By David Hurst, dhurst@altoonamirror.com
POSTED: November 1, 2007

CLEARFIELD — The Patton woman blamed for running down a Mahaffey woman and her granddaughter in a grisly Route 36 accident appeared to be high and told responders at the scene she was on her way home from a methadone clinic, a state trooper testified Wednesday.

Despite claims from her defense attorney at a preliminary hearing that prosecutors showed no proof that Bobbi Joe Morgan struck the Mahaffey pair, District Judge James Hawkins bound her charges to court, meaning she will face trial on vehicular manslaughter and a long list of other counts.

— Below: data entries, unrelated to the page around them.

GSE125856 Mediastinal-vs-Subcut Hs Adipose
Homo sapiens, Enrichr library Diabetes Perturbations GEO 2022

Study: GSE125856
Set type: genes differentially expressed in disease samples or models against controls
Resource: https://appyters.maayanlab.cloud/#/Gene_Expression_T2D_Signatures

Up-regulated or higher (125):
- ABCC8 (ATP binding cassette subfamily C member 8)
- ACTA2 (actin alpha 2, smooth muscle)
- ACTG2 (actin gamma 2, smooth muscle)
- AMPD1 (adenosine monophosphate deaminase 1)
- ASB2 (ankyrin repeat and SOCS box containing 2)
- BCL11B (BCL11 transcription factor B)
- BFSP2 (beaded filament structural protein 2)
- BLK (BLK proto-oncogene, Src family tyrosine kinase)
- BRSK1 (BR serine/threonine kinase 1)
- C7 (complement C7)
- CAMP (cathelicidin antimicrobial peptide)
- CARD11 (caspase recruitment domain family member 11)
- CARMIL2 (capping protein regulator and myosin 1 linker 2)
- CCL21 (C-C motif chemokine ligand 21)
- CD19 (CD19 molecule)
- CD1A (CD1a molecule)
- CD1B (CD1b molecule)
- CD1E (CD1e molecule)
- CD2 (CD2 molecule)
- CD3D (CD3 delta subunit of T-cell receptor complex)
- CD3E (CD3 epsilon subunit of T-cell receptor complex)
- CD5L (CD5 molecule like)
- CD79A (CD79a molecule)
- CD8A (CD8 subunit alpha)
- CD8B (CD8 subunit beta)
- CKMT1A (creatine kinase, mitochondrial 1A)
- CKMT1B (creatine kinase, mitochondrial 1B)
- CNN1 (calponin 1)
- CNTN4 (contactin 4)
- CXCR5 (C-X-C motif chemokine receptor 5)
- DAB1 (DAB adaptor protein 1)
- DEFA1 (defensin alpha 1)
- DEFA1B (defensin alpha 1B)
- DEFA3 (defensin alpha 3)
- DEFA4 (defensin alpha 4)
- DES (desmin)
- DNTT (DNA nucleotidylexotransferase)
- DSP (desmoplakin)
- EDAR (ectodysplasin A receptor)
- EPPK1 (epiplakin 1)
- FBXO2 (F-box protein 2)
- FOXC2 (forkhead box C2)
- FOXD1 (forkhead box D1)
- GATA4 (GATA binding protein 4)
- GPA33 (glycoprotein A33)
- GPR15 (G protein-coupled receptor 15)
- GPR174 (G protein-coupled receptor 174)
- GRIA2 (glutamate ionotropic receptor AMPA type subunit 2)
- HMGCS2 (3-hydroxy-3-methylglutaryl-CoA synthase 2)
- HSF5 (heat shock transcription factor 5)
- HSPB3 (heat shock protein family B (small) member 3)
- IGLL5 (immunoglobulin lambda like polypeptide 5)
- ITGA8 (integrin subunit alpha 8)
- ITLN1 (intelectin 1)
- JCHAIN (joining chain of multimeric IgA and IgM)
- KCNH2 (potassium voltage-gated channel subfamily H member 2)
- KCNH8 (potassium voltage-gated channel subfamily H member 8)
- KLRC4 (killer cell lectin like receptor C4)
- KLRG2 (killer cell lectin like receptor G2)
- KRT17 (keratin 17)
- LCK (LCK proto-oncogene, Src family tyrosine kinase)
- LCN2 (lipocalin 2)
- LCNL1 (lipocalin like 1)
- LEF1 (lymphoid enhancer binding factor 1)
- LTA (lymphotoxin alpha)
- LTB (lymphotoxin beta)
- MAL (mal, T cell differentiation protein (MAL blood group))
- MAPK4 (mitogen-activated protein kinase 4)
- MCHR1 (melanin concentrating hormone receptor 1)
- MMRN1 (multimerin 1)
- MPO (myeloperoxidase)
- MS4A1 (membrane spanning 4-domains A1)
- MYCN (MYCN proto-oncogene, bHLH transcription factor)
- MYH11 (myosin heavy chain 11)
- MYOCD (myocardin)
- MYT1 (myelin transcription factor 1)
- NCR3 (natural cytotoxicity triggering receptor 3)
- NDST3 (N-deacetylase and N-sulfotransferase 3)
- NPPC (natriuretic peptide C)
- NTS (neurotensin)
- OR2I1 (olfactory receptor family 2 subfamily I member 1 (gene/pseudogene))
- OTC (ornithine transcarbamylase)
- OXCT2 (3-oxoacid CoA-transferase 2)
- P2RX5 (purinergic receptor P2X 5)
- P2RY10 (P2Y receptor family member 10)
- PCSK6 (proprotein convertase subtilisin/kexin type 6)
- PKHD1L1 (PKHD1 like 1)
- PNOC (prepronociceptin)
- PROX1 (prospero homeobox 1)
- PRTN3 (proteinase 3)
- PTGDS (prostaglandin D2 synthase)
- PTPRCAP (protein tyrosine phosphatase receptor type C associated protein)
- RAMP1 (receptor activity modifying protein 1)
- RELN (reelin)
- RIMBP3B (RIMS binding protein 3B)
- SCEL (sciellin)
- SERPINB7 (serpin family B member 7)
- SGCA (sarcoglycan alpha)
- SH2D1A (SH2 domain containing 1A)
- SIRPG (signal regulatory protein gamma)
- SLAMF1 (signaling lymphocytic activation molecule family member 1)
- SLC16A9 (solute carrier family 16 member 9)
- SLC27A6 (solute carrier family 27 member 6)
- SLN (sarcolipin)
- SPIC (Spi-C transcription factor)
- SPRR2F (small proline rich protein 2F)
- SSTR3 (somatostatin receptor 3)
- STAB2 (stabilin 2)
- STAP1 (signal transducing adaptor family member 1)
- SUSD4 (sushi domain containing 4)
- TENM2 (teneurin transmembrane protein 2)
- TFF3 (trefoil factor 3)
- THEMIS (thymocyte selection associated)
- TIMD4 (T cell immunoglobulin and mucin domain containing 4)
- TNFSF12-TNFSF13 (TNFSF12-TNFSF13 readthrough)
- TRAT1 (T cell receptor associated transmembrane adaptor 1)
- TTC24 (tetratricopeptide repeat domain 24)
- UBD (ubiquitin like modifier D)
- UCP1 (uncoupling protein 1)
- USH1C (USH1 protein network component harmonin)
- VPREB3 (V-set pre-B cell surrogate light chain 3)
- WFDC2 (WAP four-disulfide core domain 2)
- WNK2 (WNK lysine deficient protein kinase 2)
- WNT5A (Wnt family member 5A)
- ZAP70 (zeta chain of T cell receptor associated protein kinase 70)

The decision came after prosecutors introduced a handful of witnesses at the scene, many of them responders, who tried to save Bertha Kitchen, 63, and her 3-year-old granddaughter, Samantha.

“All I could see was blood,” said Vicki Hullihen of Mahaffey, after testifying she went to help and saw the girl’s body 25 to 30 feet from the roadway.

Coroners from Jefferson and Clearfield counties pronounced the pair dead from blunt force trauma due to a motor vehicle accident.

Police say Morgan, 22, of Patton was heading south on the highway but veered off, hitting the pair and then traveling through yards and into a wooden fence.

An accident scene investigator said Morgan’s vehicle hit Kitchen and her granddaughter on the southbound berm of the road, sending them west into a yard, and that the car went airborne before hitting two fences.

Witnesses testified hearing a “thump” and then a cloud of dust before seeing the vehicle slam into nearby fences on Route 36.

No one said they witnessed the vehicle hitting the Kitchens, but several, including Doug Turner, a Mahaffey church pastor, said he saw the pair heading back from the post office moments earlier.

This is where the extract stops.